Self-Taught MBA: Developing Executive Thinkingcomments (0) November 1st, 2012 in Blogs
A buddy called to shoot the breeze and tell me about his current job. "I'm framing houses again," he told me, then complained about the hardship of doing physical labor on aging knees and elbows. "But it's work, and I'm glad to have it," he added. Then he confessed that he would rather become a builder than be a carpenter, and he asked me how to make the transition. I told him there were two answers: One was the practical aspect that had to do with things like identifying property to develop, buying it, drawing up preliminary plans, writing a financial pro forma, and taking it to the bank, but these details were easy to work out once you had the fundamentals in place. There's also a fundamental change in your thinking, the subtle but significant difference between thinking like a manager or an executive.
Like most builders, I came to the business as a manager, with an intimate knowledge of the trades and a good handle on running a job site. From the beginning, though, I was fortunate to work for bosses and with partners that had a different set of skills. They had learned to make something out of nothing by using their imagination to see an opportunity, envision how to develop it, and then gather the resources (people and money) to do it.
In recent posts, I profiled several businessmen who embody these entrepreneurial qualities--the ability to see what needs to happen and the ability to make it so. Some of them actually lack an intimate knowledge of the raw materials, tools, and calluses that transform a pile of lumber into a house, but often they do better in business than many of us who work our way up through the ranks. In fact, it's the lack of first-person job-site empathy that helps them to think freely and creatively. Those of us who know the trades well tend to limit our vision to the best we can do rather than the best that can be done.
The manager focuses on doing things right; the executive focuses on the right thing to do. The manager asks how and when; the executive asks what and why. If you have done any reading in business, you recognized my paraphrase as the words of the late Peter Drucker of Harvard University, the father of management sciences to whom we owe the existence of the MBA. The best advice I could give my friend wanting to become a builder and developer was to read Drucker's The Effective Executive (HarperBusiness, 2006), a book that has nothing to do with real estate or construction, but will change your way of thinking about your business and your job.
Not that thinking like a manager is bad--a business needs both managers and executives--but it's important to know the difference, especially if you have ambition but are someone who wants to build the best house or the perfect remodel, like me. We tend to get into business deals that challenge our building skills rather than make good business sense. We feel like we're not working unless there's a tool in our hands and sawdust in the air. We often fail, tripping over the Peter Principle that says each individual has a limitation to his skills and once promoted to a position beyond his ability will stumble.
I don't believe this limitation is innate; it comes from an ingrained way of thinking. As an executive, you have to focus on the landscape of opportunity, asking about what the market needs and whether customers will buy what you are building.

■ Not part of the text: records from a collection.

Ortholog: 4-hydroxyphenylalkanoate adenylyltransferase
KEGG ortholog K21059
Symbol: fadD29
EC: 6.2.1.51

Reactions catalysed
ATP + 17-(4-Hydroxyphenyl)heptadecanoate <=> Diphosphate + 17-(4-Hydroxyphenyl)heptadecanoyl adenylate (R11537)
ATP + 19-(4-Hydroxyphenyl)nonadecanoate <=> Diphosphate + 19-(4-Hydroxyphenyl)nonadecanoyl adenylate (R11538)
ATP + 17-(4-Hydroxyphenyl)heptadecanoate + Acyl-carrier protein <=> AMP + Diphosphate + 17-(4-Hydroxyphenyl)heptadecanoyl-[acp] (R11922)
17-(4-Hydroxyphenyl)heptadecanoyl adenylate + Acyl-carrier protein <=> AMP + 17-(4-Hydroxyphenyl)heptadecanoyl-[acp] (R11923)
ATP + 19-(4-Hydroxyphenyl)nonadecanoate + Acyl-carrier protein <=> AMP + Diphosphate + 19-(4-Hydroxyphenyl)nonadecanoyl-[acp] (R11924)
19-(4-Hydroxyphenyl)nonadecanoyl adenylate + Acyl-carrier protein <=> AMP + 19-(4-Hydroxyphenyl)nonadecanoyl-[acp] (R11925)

Functional classification
KEGG Orthology (KO) > Brite Hierarchies > Protein families: metabolism > Lipid biosynthesis proteins
Enzymes > 6. Ligases > 6.2  Forming carbon-sulfur bonds > 6.2.1  Acid-thiol ligases > 6.2.1.51  4-hydroxyphenylalkanoate adenylyltransferase FadD29
Lipid biosynthesis proteins > Acyl-AMP ligase > Fatty acyl-AMP ligase (FAAL)

Genes in model organisms
Mycobacterium tuberculosis H37Rv: fadD29

Cross-references
COG: COG0318

References
Simeone R et al. Delineation of the roles of FadD22, FadD26 and FadD29 in the biosynthesis of phthiocerol dimycocerosates and related compounds in Mycobacterium tuberculosis. FEBS J 277:2715-25 (2010) doi:10.1111/j.1742-464X.2010.07688.x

If you think like a manager first and an executive second, you're liable to do what I did at the outset: build the best possible house in exactly the wrong place and at the wrong time. None of us who love craft like to admit this, but there are many examples of successful businessmen that do the exact opposite: build a lousy house in right place and at the right time and do well. You can learn from this example, though, even if you find the notion of building anything but the best house repulsive. You need a little bit of executive thinking to build the best business, and this is important, too.